The bleeding has lessened by the time I arrive at Nico’s.
I leave the car running as I stagger to his front door. The porch light flickers on before he sleepily opens the front door. When he sees me, his sleepiness is replaced with urgency when he runs to catch me as I collapse into his arms.
“Valentina!Quello che è successo?”
“I-I…I’m sorry.”
After that…I don’t remember.
I wake to unknown, muted female voices.
I don’t understand a word they’re saying.
But I don’t think they mean any harm.
“Oh, grazie a Dio.”
That voice, I do recognize.
And I soon remember the last conscious thought I had was that I owe Nico.
When I open my eyes, everything is blurry, and that’s because of the flickering candlelight. But through the dimness, I can see, bright and clear, the enormous wooden crucifix pinned to the wall in front of me.

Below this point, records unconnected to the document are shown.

O-antigen biosynthesis

Organism: multiple species (generic pathway)
Source: PANTHER Pathway P02757

Lipopolysaccaride is a three domain structure that is a major component of the bacterial outer membrane. One of the domains is O antigen. O-antigen is a polymer of four derivatized sugars: glucose, N-acetylglucosamine, galactose and rhamnose.
Website=www.biocyc.org/Ecoli/Pathways/
Reference: Voet and Voet (textbook) Biochemistry

Steps (the source gives no order; links and order are inferred where one step's product is used by another):

(1) State transition
Equation: D-glucose-1-phosphate + TTP -> dTDP-D-glucose + PPi
Catalysed by: dTDP-glucose pyrophosphorylase
Where:
  dTDP-glucose pyrophosphorylase: family of Bacillus subtilis subsp. subtilis str. 168 rmlA; Bacteroides thetaiotaomicron VPI-5482 BT_0463, BT_2017; Deinococcus radiodurans R1 = ATCC 13939 = DSM 20539 DR_A0042, DR_A0031; Escherichia coli K-12 rfbA, rffH; Gloeobacter violaceus PCC 7421 gll1783; Leptospira interrogans serovar Lai str. 56601 rfbA; Methanosarcina acetivorans C2A rbfA; Thermotoga maritima MSB8 TM_0862
Followed by: step 2

(2) State transition
Equation: dTDP-D-glucose -> dTDP-4-dehydro-6-deoxy-D-glucose + H2O
Catalysed by: dTDP-glucose 4,6-dehydratase
Where:
  dTDP-glucose 4,6-dehydratase: family of Homo sapiens TGDS; Arabidopsis thaliana RHM1, RHM3, RHM2; Bacillus subtilis subsp. subtilis str. 168 rfbB; Bacteroides thetaiotaomicron VPI-5482 BT_0466, BT_2016; Caenorhabditis briggsae A0AAE9F9A8, A0AAE9DGS0; Caenorhabditis elegans rml-4, bus-5; Deinococcus radiodurans R1 = ATCC 13939 = DSM 20539 DR_0711, DR_A0041; Gloeobacter violaceus PCC 7421 rfbB; Leptospira interrogans serovar Lai str. 56601 wcaG, rfbB; Macaca mulatta TGDS; Methanosarcina acetivorans C2A rfbB, MA_2186, MA_4460; Monodelphis domestica TGDS; Mus musculus Tgds; Ornithorhynchus anatinus TGDS; Pan troglodytes TGDS; Rhodopirellula baltica SH 1 rfbB; Schizosaccharomyces pombe 972h- tgd1; Streptomyces coelicolor A3(2) SCO0749
Followed by: step 3

(3) State transition
Equation: dTDP-4-dehydro-6-deoxy-D-glucose -> dTDP-4-dehydro-6-deoxy-mannose
Catalysed by: dTDP-4-dehydrorhamnose 3,5-epimerase
Followed by: step 4

(4) State transition
Equation: NADPH + dTDP-4-dehydro-6-deoxy-mannose -> NADP + dTDP-L-rhamnose
Catalysed by: dTDP-4-dehydrorhamnose reductase

(5) State transition
Equation: fructose-6-phosphate + glutamine -> glutamate + D-glucosamine-6-phosphate
Catalysed by: Fructose-6-phosphate aminotransferase
Where:
  Fructose-6-phosphate aminotransferase: family of Homo sapiens GFPT1, GFPT2; Aquifex aeolicus VF5 glmS; Arabidopsis thaliana GFAT1; Bacillus subtilis subsp. subtilis str. 168 glmS; Caenorhabditis briggsae A0AAE9E8Y1; Caenorhabditis elegans gfat-2, gfat-1; Candida albicans SC5314 GFA1; Canis lupus familiaris GFPT2; Chlamydia trachomatis D/UW-3/CX glmS; Deinococcus radiodurans R1 = ATCC 13939 = DSM 20539 glmS, DR_A0154; Drosophila melanogaster Gfat2, Gfat1; Fusobacterium nucleatum subsp. nucleatum ATCC 25586 glmS; Gallus gallus GFPT1; Halobacterium salinarum NRC-1 glmS; Macaca mulatta GFPT2; Methanocaldococcus jannaschii DSM 2661 glmS; Methanosarcina acetivorans C2A glmS; Monodelphis domestica GFPT1, GFPT2; Mus musculus Gfpt2, Gfpt1; Mycobacterium tuberculosis H37Rv glmS; Ornithorhynchus anatinus GFPT2; Pan troglodytes GFPT2, GFPT1; Pseudomonas aeruginosa PAO1 glmS, PA3759; Pyrobaculum aerophilum str. IM2 glmS; Rattus norvegicus Gfpt2, Gfpt1; Saccharolobus solfataricus P2 glmS-2, glmS-1; Saccharomyces cerevisiae S288C YMR085W, GFA1; Schizosaccharomyces pombe 972h- SPBC12C2.11; Streptomyces coelicolor A3(2) glmS; Synechocystis sp. PCC 6803 substr. Kazusa glmS; Thermotoga maritima MSB8 glmS, TM_0813; Xenopus tropicalis gfpt1
Followed by: step 6

(6) State transition
Equation: D-glucosamine-6-phosphate -> glucosamine-1-phosphate
Catalysed by: Phosphoglucosamine mutase
Where:
  Phosphoglucosamine mutase: family of Fusobacterium nucleatum subsp. nucleatum ATCC 25586 glmM
Followed by: step 7

(7) State transition
Equation: Acetyl-CoA + glucosamine-1-phosphate -> CoA + N-acetylglucosamine-1-phosphate
Catalysed by: Glucosamine-1-phosphate acetyltransferase
Where:
  Glucosamine-1-phosphate acetyltransferase: family of Aquifex aeolicus VF5 glmU; Bacillus subtilis subsp. subtilis str. 168 glmU; Deinococcus radiodurans R1 = ATCC 13939 = DSM 20539 glmU; Fusobacterium nucleatum subsp. nucleatum ATCC 25586 glmU; Pseudomonas aeruginosa PAO1 glmU; Synechocystis sp. PCC 6803 substr. Kazusa glmU; Thermotoga maritima MSB8 glmU
Followed by: step 8

(8) State transition
Equation: UTP + N-acetylglucosamine-1-phosphate -> UDP-N-acetyl-D-glucosamine + PPi
Catalysed by: N-acetylglucosamine-1-phosphate uridyltransferase
Where:
  N-acetylglucosamine-1-phosphate uridyltransferase: family of Aquifex aeolicus VF5 glmU; Bacillus subtilis subsp. subtilis str. 168 glmU; Deinococcus radiodurans R1 = ATCC 13939 = DSM 20539 glmU; Fusobacterium nucleatum subsp. nucleatum ATCC 25586 glmU; Gloeobacter violaceus PCC 7421 glmU; Leptospira interrogans serovar Lai str. 56601 glmU; Rhodopirellula baltica SH 1 glmU; Streptomyces coelicolor A3(2) glmU; Thermotoga maritima MSB8 glmU

(9) State transition
Equation: UDP-galactose -> UDP-D-galacto-1,4-furanose
Catalysed by: UDP-galacto-pyranose mutase
Where:
  UDP-galacto-pyranose mutase: family of Deinococcus radiodurans R1 = ATCC 13939 = DSM 20539 DR_A0367; Escherichia coli K-12 glf

Participating genes (3): GFPT1, GFPT2, TGDS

Shrieking, I jolt up and scamper backward, knees toward my chest.
Where the fuck am I?
Childhood memories soon become a reality when I see three sisters in habits sitting by my bedside with rosary beads and Bibles in their laps. They’re praying for my soul, it appears. Looks like they missed the memo.
Nico takes my hand. “You safe,” he says kindly, but anywhere is safer than here.
“Why am I here?” I ask, peering down and blanching when I see the white nightgown I wear.
Ripping my hand from Nico’s, I brush my fingers through my hair, a sigh of relief expelling from my lungs when I feel my hair isn’t in two braids.
This is too much.
My mind and body slip back into a past I will forever be running from. But that can wait, when I pass my hand over my belly.
One of the sisters smiles. “Your baby is all right.”
How does she know that?
Unless I underwent an ultrasound when unconscious, then no one can know that, and I refuse to accept their knowledge as God telling them so.
“Doctor come,” Nico says, reading my disbelief.
There is no judgment in his tone.
Nor does he look at me with disgust.
He knows my secret, well, one of them, and he still wants to be here. He doesn’t ask what happened or why he had to bring me to this safe place. I don’t know what I did to deserve him, and if I believed in God, perhaps this is divine intervention.
Whatever the reason, I am thankful.
I hate that this place of worship provides me with a sanctuary. In the past, it was my hell. So the irony isn’t lost on me how the tables have turned.
Peering around at this holy place, I realize how smart Nico was for taking me here. This is probably the safest place for me to be, considering I started a war with the Sicilian Mafia boss.